Pero es que no hace falta ninguno de estos supuestos, porque la mayor perversión de esta Ley, es que permite la degradación de que, a partir de los dieciséis años y “sin intervención de terceros”, una madre destruya a su propio hijo a su libre albedrío.

La inconmensurable indignidad y egoísmo del ser humano, es lo que al filósofo y escritor indio, Rabindranath Tagore, le hizo afirmar que: “El hombre es peor que una bestia, cuando la bestia domina en él”.

La mayor de las maldades, se produce cuando la hipocresía, la falsedad y los intereses bastardos, se ocultan tras la máscara de la legalidad, pero la verdad es que un aborto provocado siempre será un asesinato y seguirá siendo verdad, aunque se piense o nos quieran hacer ver lo contrario y el mal seguirá siendo el mal, aunque todo el mundo lo practique, mientras que el bien seguirá siendo el bien, aunque nadie lo hiciera.

Se ha presentado este inconcebible contrasentido, como un progreso en el derecho de la mujer, cuando la va a convertir de por vida, en esclava de su propia acción. ¿Qué progreso femenino es el que proporciona al hombre carta blanca sin responsabilidad alguna, ya que ni siquiera se tiene en cuenta su paternidad a la hora de decidir el futuro de la vida que él ha promovido?
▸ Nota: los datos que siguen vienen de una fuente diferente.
EC 2.7.7.24: glucose-1-phosphate thymidylyltransferase

Reaction catalysed:
- dTTP + alpha-D-glucose 1-phosphate + H(+) = dTDP-alpha-D-glucose + diphosphate
Other names: dTDP-glucose diphosphorylase; dTDP-glucose pyrophosphorylase; dTDP-glucose synthase
Class: Transferases (EC 2.-.-.-) > Transferring phosphorus-containing groups (EC 2.7.-.-) > Nucleotidyltransferases (EC 2.7.7.-)
Rhea reactions: dTTP + alpha-D-glucose 1-phosphate + H(+) = dTDP-alpha-D-glucose + diphosphate (RHEA:15225)
Cofactors recorded on its proteins: Mg(2+) (24), Co(2+) (1), Mn(2+) (1)
Pathways recorded on its proteins:
- Carbohydrate biosynthesis; dTDP-L-rhamnose biosynthesis (11)
- Bacterial outer membrane biogenesis; LPS O-antigen biosynthesis (8)
- Antibiotic biosynthesis (2)
- Nucleotide-sugar biosynthesis; dTDP-4-acetamido-4,6-dideoxygalactose biosynthesis (2)
- Bacterial outer membrane biogenesis; enterobacterial common antigen biosynthesis (2)
- Antibiotic biosynthesis; streptomycin biosynthesis (2)
- Antibiotic biosynthesis; novobiocin biosynthesis (1)
- Spore coat biogenesis; spore coat polysaccharide biosynthesis (1)
- Capsule biogenesis; capsule polysaccharide biosynthesis (1)
- Nucleotide-sugar biosynthesis; dTDP-6-deoxy-L-altrose biosynthesis (1)
- Nucleotide-sugar biosynthesis; UDP-N-acetyl-alpha-D-glucosamine biosynthesis; N-acetyl-alpha-D-glucosamine 1-phosphate from alpha-D-glucosamine 6-phosphate (route II) (1)
- Nucleotide-sugar biosynthesis; UDP-N-acetyl-alpha-D-glucosamine biosynthesis; UDP-N-acetyl-alpha-D-glucosamine from N-acetyl-alpha-D-glucosamine 1-phosphate (1)

Swiss-Prot proteins (26 in 23 organisms):
- Actinoplanes sp. (strain ATCC 31044 / CBS 674.73 / SE50/110): acbA (Q9ZAE7)
- Bacillus subtilis (strain 168): rmlA (P39629)
- Escherichia coli: rmlA (P55253)
- Escherichia coli (strain K12): rfbA (P37744), rffH (P61887)
- Mycobacterium tuberculosis (strain ATCC 25618 / H37Rv): rmlA (P9WH13)
- Mycobacterium tuberculosis (strain CDC 1551 / Oshkosh): rmlA (P9WH12)
- Mycolicibacterium smegmatis (strain ATCC 700084 / mc(2)155) (Mycobacterium smegmatis): rmlA (A0QPF9)
- Neisseria gonorrhoeae: rmlA (P37762)
- Neisseria meningitidis serogroup A / serotype 4A (strain DSM 15465 / Z2491): rmlA1 (P57040)
- Neisseria meningitidis serogroup B (strain ATCC BAA-335 / MC58): rmlA1 (P55255)
- Salmonella anatum: rmlA (P55254)
- Salmonella typhimurium (strain LT2 / SGSC1412 / ATCC 700720): rmlA (P26393)
- Shigella flexneri: rfbA (P37779), rffH (P61888)
- Sinorhizobium fredii (strain NBRC 101917 / NGR234): rmlA (P55464)
- Streptococcus mutans serotype c (strain ATCC 700610 / UA159): rmlA (P95778)
- Streptomyces antibioticus: oleS (Q9RR29)
- Streptomyces griseus: strD (P08075), strO (P29785)
- Streptomyces niveus (Streptomyces spheroides): novV (Q9L9E6)
- Streptomyces ravidus: ravD (D1H0J0)
- Sulfurisphaera tokodaii (strain DSM 16993 / JCM 10545 / NBRC 100140 / 7) (Sulfolobus tokodaii): STK_04520 (Q975F9)
- Xanthomonas campestris pv. campestris (strain ATCC 33913 / DSM 3586 / NCPPB 528 / LMG 568 / P 25): rmlA (P0C7J4)
- Xanthomonas campestris pv. campestris (strain B100): rmlA (B0RVK9)
- Yersinia enterocolitica: rmlA (P55257)
Glyoxylate and dicarboxylate metabolism in Yersinia pestis CO92
Subsystem of iPC815, a genome-scale metabolic model of Yersinia pestis CO92. It holds 1 reaction.

1. Glycolaldehyde dehydrogenase (GCALDD), EC 1.2.1.21
   Glycolaldehyde + H2O + NAD+ → Glycolate + 2 H+ + NADH  (cytosol)
   Rhea 20004, 20002; KEGG R01333; MetaNetX MNXR100060
Ferrous bisglycinate Drug Metabolism (SMP0130527)

Organism: Homo sapiens
Category: Metabolite Pathway / Metabolic

Description
Ferrous bisglycinate is a drug that is not metabolized by the human body as determined by current research and biotransformer analysis. Ferrous bisglycinate passes through the liver and is then excreted from the body mainly through the kidney.

Proteins
Solute carrier organic anion transporter family member 1B1 (SLCO1B1, Q9Y6L6)

Compounds and other labels in the diagram
Liver

References
PMID 29126136, PMID 10358072, PMID 10601278, PMID 10644574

Decía Albert Einstein que: “La palabra progreso no tiene ningún sentido mientras haya niños infelices” y cabría añadir: cuanto más, si los matamos cuando son absolutamente indefensos.
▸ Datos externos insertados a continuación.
WASHC4 (Homo sapiens): relations recorded in Comparative Toxicogenomics Database
This database curates links between chemicals and genes. Its gene-to-gene pairs are inferred by rule, often only because both genes are linked to the same chemical, so the cited papers may not show a direct effect.

WASHC4 has its state changed by AQP7 [PMID 11972053, 32406909]; AQP9 [PMID 11972053, 19341753, 32406909]; AS3MT [PMID 28537708, 32406909]; CTSL [PMID 23968587, 32406909]; GSTO1 [PMID 16930657, 32406909]; PNP [PMID 12928150, 19248796, 32406909]; SLCO1B1 [PMID 16479312, 32406909].
WASHC4 is affected by (-)-epigallocatechin 3-gallate [PMID 22079256]; 2,3,7,8-tetrachlorodibenzodioxine [PMID 20106945, 21632981, 22298810, 32109520]; 2-palmitoylglycerol [PMID 37199045]; 4,4'-sulfonyldiphenol [PMID 31601247]; FR900359 [PMID 37730182]; Lactic Acid [PMID 30851411]; Resveratrol [PMID 23557933]; all-trans-retinoic acid [PMID 33167477]; aristolochic acid A [PMID 33212167]; arsenite(3-) [PMID 32406909]; benzo[a]pyrene [PMID 27901495]; cadmium atom [PMID 35301059]; caffeine [PMID 35688186]; cisplatin [PMID 27392435]; clothianidin [PMID 31626844]; coumestrol [PMID 19167446]; dicrotophos [PMID 28302478]; ivermectin [PMID 32959892]; methylparaben [PMID 31745603]; nickel atom [PMID 23195993]; paracetamol [PMID 21420995]; perfluorooctane-1-sulfonic acid [PMID 27153767]; potassium chromate [PMID 22079256]; rotenone [PMID 33512557]; sodium arsenite [PMID 30528433].
WASHC4 is affected by sunitinib [PMID 31533062]; testosterone enanthate [PMID 17440010].
WASHC4 is in a complex with G3BP1.
Regulatory module: Module M46: sodium ion transport
Species: Bacillus subtilis subsp. subtilis str. 168
Database: Abasy Atlas
Enriched processes: sodium ion transport (GO:0006814, q = 4.6e-02); positive regulation of transcription, DNA-templated (GO:0045893, q = 4.1e-02)
Method: natural decomposition of the regulatory network into locally independent modules

Genes:
- gutA
- gutB: sorbitol dehydrogenase
- gutR: transcription activator GutR
- ydjE: sugar kinase YdjE
MNXR168005: reaction in the MetaNetX namespace

Reaction: an N-acylsphing-4-enine + 1,2-diacyl-glycero-3-phosphocholine = a sphingomyelin + a 1,2-diacylglycerol
Not balanced or not checked.
Compounds:
- an N-acylsphing-4-enine (MNXM1364138; chebi:52639), C19H36NO3*, charge 0, SMILES [*]C(=O)N[C@@H](CO)[C@H](O)/C=C/CCCCCCCCCCCCC
- 1,2-diacyl-glycero-3-phosphocholine (MNXM726692; chebi:64482), C10H18NO8P*2, charge 0, SMILES [*]C(=O)OCC(COP(=O)([O-])OCC[N+](C)(C)C)OC([*])=O
- a sphingomyelin (MNXM1364429; chebi:17636), C24H48N2O6P*, charge 0, SMILES [*]C(=O)N[C@@H](COP(=O)([O-])OCC[N+](C)(C)C)[C@H](O)/C=C/CCCCCCCCCCCCC
- a 1,2-diacylglycerol (MNXM738568; chebi:49172), C5H6O5*2, charge 0, SMILES [*]C(=O)OCC(CO)OC([*])=O

The same reaction in each source database:
- Rhea 41460: 1,2-diacyl-glycero-3-phosphocholine + an N-acylsphing-4-enine = a sphingomyelin + a 1,2-diacylglycerol
A compound

## Properties
Formula: C28H40O8
Exact mass: 504.2723
Mol weight: 504.61

## Reactions
Acetyl-CoA + 10-Desacetyltaxuyunnanin C <=> CoA + this compound (R07252, EC 2.3.1.163)

This compound is Taxuyunnanin C.
KEGG compound C15537

## Cross-references
PubChem: 17396529
KNApSAcK: C00000901
NIKKAJI: J615.039J
2-methoxy-6-polyprenyl-1,4-benzoquinol methylase
Rhea reaction RHEA:27774

Enzyme classification: EC 2.1.1.201, 2-methoxy-6-polyprenyl-1,4-benzoquinol methylase
Equation: 2-methoxy-6-(all-trans-octaprenyl)benzene-1,4-diol + S-adenosyl-L-methionine = 5-methoxy-2-methyl-3-(all-trans-octaprenyl)benzene-1,4-diol + S-adenosyl-L-homocysteine + H(+)
Left side:
- 2-methoxy-6-(all-trans-octaprenyl)benzene-1,4-diol [6-methoxy-2-octaprenylhydroquinone]: CHEBI:60655; formula C47H72O3, charge 0; SMILES COc1cc(O)cc(C/C=C(\C)CC/C=C(\C)CC/C=C(\C)CC/C=C(\C)CC/C=C(\C)CC/C=C(\C)CC/C=C(\C)CCC=C(C)C)c1O
- S-adenosyl-L-methionine [S-adenosyl-L-methionine zwitterion]: CHEBI:59789; formula C15H23N6O5S, charge 1; SMILES C[S+](CC[C@H]([NH3+])C(=O)[O-])C[C@H]1O[C@@H](n2cnc3c(N)ncnc32)[C@H](O)[C@@H]1O
Right side:
- 5-methoxy-2-methyl-3-(all-trans-octaprenyl)benzene-1,4-diol [5-methoxy-2-methyl-3-octaprenylhydroquinone]: CHEBI:60656; formula C48H74O3, charge 0; SMILES COc1cc(O)c(C)c(C/C=C(\C)CC/C=C(\C)CC/C=C(\C)CC/C=C(\C)CC/C=C(\C)CC/C=C(\C)CC/C=C(\C)CCC=C(C)C)c1O
- S-adenosyl-L-homocysteine [S-adenosyl-L-homocysteine zwitterion]: CHEBI:57856; formula C14H20N6O5S, charge 0; SMILES Nc1ncnc2c1ncn2[C@@H]1O[C@H](CSCC[C@H]([NH3+])C(=O)[O-])[C@@H](O)[C@H]1O
- H(+) [hydron]: CHEBI:15378; formula H, charge 1; SMILES [H+]
Reaction SMILES (left to right): COC1=CC(O)=CC(C/C=C(\C)CC/C=C(\C)CC/C=C(\C)CC/C=C(\C)CC/C=C(\C)CC/C=C(\C)CC/C=C(\C)CCC=C(C)C)=C1O.C[S+](CC[C@H]([NH3+])C(=O)[O-])C[C@H]1O[C@@H](N2C=NC3=C2N=CN=C3N)[C@H](O)[C@@H]1O>>COC1=CC(O)=C(C)C(C/C=C(\C)CC/C=C(\C)CC/C=C(\C)CC/C=C(\C)CC/C=C(\C)CC/C=C(\C)CC/C=C(\C)CCC=C(C)C)=C1O.NC1=NC=NC2=C1N=CN2[C@@H]1O[C@H](CSCC[C@H]([NH3+])C(=O)[O-])[C@@H](O)[C@H]1O.[H+]
Status: approved, chemically balanced.
Gene Ontology function: GO:0008425 2-methoxy-6-polyprenyl-1,4-benzoquinol methyltransferase activity
Cross-references: EcoCyc 2-OCTAPRENYL-METHOXY-BENZOQ-METH-RXN; MetaCyc 2-OCTAPRENYL-METHOXY-BENZOQ-METH-RXN
Specific form of: a 2-methoxy-6-(all-trans-polyprenyl)benzene-1,4-diol + S-adenosyl-L-methionine = a 5-methoxy-2-methyl-3-(all-trans-polyprenyl)benzene-1,4-diol + S-adenosyl-L-homocysteine + H(+) (RHEA:28286)

Literature: PMID:10960098
Mifepristone
Cavia porcellus, Comparative Toxicogenomics Database, MeSH D015735

Interactions in context:
- Mifepristone inhibits the reaction [ginsenoside Re results in increased phosphorylation of AKT1 protein] (PMID 16985185)

Effects on cell and tissue processes:
- Mifepristone inhibits the reaction [ginsenoside Re results in increased positive regulation of delayed rectifier potassium channel activity], in Heart Ventricles, Myocytes, Cardiac (PMID 16985185)
A KEGG ortholog group

This ortholog is CRISPR-associated protein Csb1.
KEGG ortholog K19131
Symbol: csb1
Curated chemical-gene interactions, Comparative Toxicogenomics Database
Organism: Micropogonias undulatus

The compound binds to protein:
- SLC39A9 (PMID 31152826)

Interactions in context:
- [Calcimycin co-treated with the compound] results in decreased activity of CYP19A1 protein (PMID 16102761)
- [Ionomycin co-treated with the compound] results in decreased activity of CYP19A1 protein (PMID 16102761)
- 3',5'-dichloro-2-hydroxy-2-methylbut-3-enanilide inhibits the reaction [the compound binds to SLC39A9 protein] (PMID 31152826)
- vinclozolin inhibits the reaction [the compound binds to SLC39A9 protein] (PMID 31152826)

Effects on cell and tissue processes:
- 3',5'-dichloro-2-hydroxy-2-methylbut-3-enanilide inhibits the reaction [the compound results in increased apoptotic nuclear changes], in Ovarian Follicle, Cells, Cultured (PMID 31152826)
- the compound results in increased apoptotic nuclear changes, in Ovarian Follicle, Cells, Cultured (PMID 31152826)
- vinclozolin inhibits the reaction [the compound results in increased apoptotic nuclear changes], in Ovarian Follicle, Cells, Cultured (PMID 31152826)
- 3',5'-dichloro-2-hydroxy-2-methylbut-3-enanilide inhibits the reaction [the compound results in increased zinc ion import across plasma membrane], in Ovarian Follicle, Cells, Cultured (PMID 31152826)
- the compound results in increased zinc ion import across plasma membrane, in Ovarian Follicle, Cells, Cultured (PMID 31152826)
- vinclozolin inhibits the reaction [the compound results in increased zinc ion import across plasma membrane], in Ovarian Follicle, Cells, Cultured (PMID 31152826)

Compound: Testosterone (MeSH D013739)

La realidad es que la nueva norma fue aprobada por mayoría en las Cortes Españolas y tal y como señala la Constitución, le fue presentada a la firma a Su Católica Majestad, Juan Carlos I.
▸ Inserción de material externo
rRNA modification and maturation

Organism: Bacillus subtilis 168
Source: SubtiWiki functional category

Genes and their functions:
- gidB (BSU_41000): rRNA modification
   product: 7-methylguanosine methyltransferase specific for the 16S rRNA
   reaction: methylates the N7 position of nucleotide G535 in 16S rRNA [PMID 17573471]
   localization: cytoplasm (according to Swiss-Prot)
- ksgA (BSU_00420): rRNA maturation
   product: rRNA adenine dimethyltransferase
   EC: 2.1.1.-
   reaction: adenosine1518/adenosine1519 in 16S rRNA + 4 S-adenosyl-L-methionine => 4 H+ + N6-dimethyladenosine1518/N6-dimethyladenosine1519 in 16S rRNA + 4 S-adenosyl-L-homocysteine (according to UniProt)
   localization: cytoplasm (according to UniProt)
- mrnC (BSU_00950): maturation of 23S rRNA
   product: RNase Mini-III
   effectors: rplC binding to the precursor 23S rRNA stimulates MrnC activity [PMID 19154332]
- pnpA (BSU_16690): DNA repair, competence development, RNA degradation
   product: polynucleotide phosphorylase (PNPase)
   EC: 2.7.7.8
   reaction: 3'-5' exoribonuclease, RNase; PNPase degrades the trp mRNA from RNA-TRAP complex; degradation of the slrA mRNA from the 3' end, through the rho-dependent terminator [PMID 26857544]; involved in double-strand break (DSB) repair via homologous recombination (HR) or non-homologous end-joining (NHEJ) [PMID 21859751]; degrades ssDNA (3' - 5') (stimulated by recA, inhibited by ssbA) [PMID 21859751]; can polymerize ssDNA at a free 3' OH end, stimulated by recN [PMID 21859751]; phosphate + RNA(n+1) => ribonucleoside 5'-diphosphate + RNA(n) (according to UniProt)
   localization: cytoplasm (homogeneous) [PMID 27708634]
- rimM (BSU_16020): maturation of 16S rRNA
   product: 16S rRNA processing protein, RNase
   localization: cytoplasm (according to Swiss-Prot)
- rlmCD (BSU_06730): 23S rRNA maturation
   product: rRNA methyltransferase
   EC: 2.1.1.190
   reaction: methylation of U747 and U1939 in 23S rRNA [PMID 21824914]; S-adenosyl-L-methionine + uridine747 in 23S rRNA => 5-methyluridine747 in 23S rRNA + H+ + S-adenosyl-L-homocysteine (according to UniProt); S-adenosyl-L-methionine + uridine1939 in 23S rRNA => 5-methyluridine1939 in 23S rRNA + H+ + S-adenosyl-L-homocysteine (according to UniProt)
   cofactors: Fe-S cluster [PMID 29292548]
- rlmH (BSU_40230): maturation of 23S rRNA
   product: pseudouridine methyltransferase
   reaction: pseudouridine1944 in 23S rRNA + S-adenosyl-L-methionine => H+ + N3-methylpseudouridine1944 in 23S rRNA + S-adenosyl-L-homocysteine [PMID 39036956]
- rlmP (BSU_28650): formation of 2'-O-methylguanosine at position 2553 in the A-loop of 23S rRNA
   product: SPOUT methyltransferase
   EC: 2.1.1.-
   reaction: forms 2'-O-methylguanosine at position 2553 in the A-loop of 23S rRNA [PMID 35710145]; modifies free 23S rRNA but not the fully assembled ribosome nor the 50S subunit, suggesting that the modification occurs early during ribosome biogenesis [PMID 35710145]
   cofactors: SAM (according to UniProt)
   localization: cytoplasm (according to Swiss-Prot)
- rlmQ (BSU_38360): rRNA modification
   product: 23S rRNA methyltransferase
   reaction: formation of 7-methylguanosine (m7G) at position 2574 of the 23S rRNA [PMID 38071475]
   localization: cytoplasm (according to Swiss-Prot)
- rluB (BSU_23160): 23S rRNA modification
   product: pseudouridine synthase
   EC: 5.4.99.22
   reaction: uridine2605 in 23S rRNA => pseudouridine2605 in 23S rRNA (according to E. coli RluB)
- rluD (BSU_15460): 23S rRNA modification
   product: pseudouridylate synthase
   EC: 5.4.99.23
   reaction: uridine in helix 69 of 23S rRNA (positions 1940, 1944, 1946) => pseudouridine in RNA [PMID 39036956]
- rnc (BSU_15930): processing and degradation of RNA molecules
   product: endoribonuclease III
   reaction: Endonucleolytic cleavage to 5'-phosphomonoester (according to UniProt); cleaves 16S rRNA 2 nts downstream of the 3' end [PMID 26883633]; cleaves both 5'- and 3'-sites of the small cytoplasmic RNA precursor (scr); degradation of txpA mRNA-FFCE5AD9E04E6D5F7970E89781C545E7DBDF45F0 RNA duplex (encoded on the Skin element) [PMID 23300471]; degradation of yonT mRNA-SR6 RNA duplex (encoded on the [[SP-beta prophage]]) [PMID 23300471]; degradation of the roxS-ytdI and roxS-sucC RNA duplexes [PMID 25643072]; cleaves RNA within long-range intramolecular structures [PMID 39883015]
   localization: cytoplasm (according to Swiss-Prot)
   essential: yes
- rnjA (BSU_14530): RNA processing
   product: RNase J1
   reaction: endonuclease and 5'-3' exonuclease; degrades SR5 and  gapA RNAs [PMID 27449348]; degrades yflS mRNA [PMID 28436820]; resolves stalled transcription complexes by a “torpedo” mechanism, whereby RNase J1 degrades the nascent RNA and causes the transcription complex to disassemble upon collision with RNA polymerase [PMID 31840842]; maturation of bsrA and bsrB RNAs [PMID 37369528]
   effectors: initeraction with gapA-sr1 stimulates activity [PMID 27449348]; a NAD-cap stabilizes RNA against exonucleolytic attack by RNase J1 [PMID 30110644]
   localization: cytoplasm, colocalizes with the ribosomes [PMID 27708634]
- rnjB (BSU_16780): RNA processing and degradation
   product: RNase J2
   reaction: endoribonuclease, involved in processing of thrS mRNA
   localization: cytoplasm, colocalizes with the ribosomes [PMID 27708634]
- rnmV (BSU_00410): 5S ribosomal RNA maturation
   product: endoribonuclease M5
   reaction: Endonucleolytic cleavage of RNA, removing 21 and 42 nucleotides, respectively, from the 5'- and 3'-termini of a 5S-rRNA precursor (according to UniProt)
   cofactors: two Mg2+ ions [PMID 33541205]
   localization: cytoplasm (homogeneous) [PMID 16479537]
- rnr (BSU_33610): nonspecific degradation of rRNA
   product: exoribonuclease RNase R (EC 3.1.-.-)
   reaction: 3'-5'-exoribonuclease; Exonucleolytic cleavage in the 3'- to 5'-direction to yield nucleoside 5'-phosphates (according to UniProt)
- rph (BSU_28370): 3-5 exoribonuclease
   product: RNase PH (EC 2.7.7.56)
   EC: 2.7.7.56
   reaction: major player in the exonucleolytic maturation of CCA-containing tRNA precursors [PMID 15983136]; responsible for endonucleolytic cleavage of scRNA (scr) [PMID 17576666]; phosphate + tRNA(n+1) => ribonucleoside 5'-diphosphate + tRNA(n) (according to UniProt)
- tlyA (BSU_24260): methylation of C1417 in 16S rRNA and C1949 in 23S rRNA
   product: rRNA methyltransferase
   reaction: methylation of C1417 in 16S rRNA and C1949 in 23S rRNA [PMID 39036956]
   cofactors: SAM [PMID 28031456]
   localization: cytoplasm (according to Swiss-Prot)
- yacO (BSU_00960): rRNA modification
   product: putative 23S rRNA methyltransferase
   EC: 2.1.1.-
   cofactors: SAM (according to UniProt)
   localization: cytoplasm (according to UniProt)
- yhcT (BSU_09210): 23S rRNA modification
   product: putative sporulation-specific pseudouridylate synthase
   reaction: uridine in RNA => ψ-uridine in 23S rRNA at positions 1940, 1944, and 1946 [PMID 32629984]
- ypuI (BSU_23200): translation
   product: rRNA pseudouridine 2633 synthase
- yqeU (BSU_25440): rRNA maturation
   product: ribosomal RNA small subunit methyltransferase E
   reaction: S-adenosyl-L-methionine + uridine1498 in 16S rRNA => H+ + N3-methyluridine1498 in 16S rRNA + S-adenosyl-L-homocysteine (according to UniProt)
- yqfG (BSU_25320): 16S rRNA maturation
   product: RNase M16
   reaction: maturation of the 3' end of 16S rRNA [PMID 29873764]
   localization: cytoplasm (according to UniProt)
   essential: yes

Parent categories: Information processing > Protein synthesis, modification and degradation > Translation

La Constitución española, dice que el Jefe del Estado, sancionará las leyes que hayan sido aprobadas por el parlamento, pero no cita “obligatoriamente”, lo que le permite negarse en un caso como este, en el que supuestamente la norma, como cristiano católico, contradice lo que se presume que son sus propias creencias y principios.

No se puede ignorar que, ciertamente, una negativa a firmar, produciría una crisis institucional, que podría costarle al monarca la corona. Pero tampoco un católico puede desconocer y hacer caso omiso de que la Ley Divina, está por encima de las leyes de los hombres. Volvemos como siempre al eterno contencioso entre Becket y Enrique II Plantagenet, Rey de Inglaterra.

Me vienen ahora a la memoria las figuras de los presidente del Poder Ejecutivo de la Primera República Española, Nicolás Salmerón Alonso, político y filósofo español, que dimitió por negarse a firmar una pena de muerte y la de Estanislao Figueras y Moragas, que presidiendo un Consejo de Ministros, harto de debates estériles, mostrando toda la delicadeza y finura de su espíritu, llegó a gritar en catalán: «Senyors, ja no aguanto més. Vaig a serlos franc: estic fins als collons de tots nosaltres!». «Señores, ya no aguanto más. Voy a serles franco: ¡estoy hasta los cojones de todos nosotros!». Tan harto que el 10 de junio dejó disimuladamente su dimisión en su despacho en la Presidencia, En aquel tiempo en la actualmente desaparecida Casa de los Heros, en la calle Alcalá número 34,.se fue a dar un paseo por el parque del Retiro y, sin decir una palabra a nadie, tomó el primer tren que salió de la estación de Atocha. No se bajó hasta llegar a París.

La moral no es nuestras creencias, sino la forma que damos a nuestra vida con nuestros hechos. Es preciso saber lo que se quiere; hay que tener el valor de decirlo y cuando se dice, es menester tener el coraje de hacerlo, porque los pueblos son grandes, no por el tamaño de su territorio, ni por el número de sus habitantes. Ellos son grandes, cuando sus hombres tienen conciencia cívica y fuerza moral suficiente, que los haga dignos de una civilización y cultura que los conduzca al progreso del perfeccionamiento moral y humano.

En España se ha pasado de la ética de los principios, a la ética de la conveniencia y lo cierto es que, evocando el Evangelio, cuando el Gran Sanhedrín o lo que es igual, nuestro parlamento, sometió a la decisión del Prefecto, nuestro Rey, la suerte del inocente indefenso, no hubo un Poncio Pilato que tratase de salvarlo.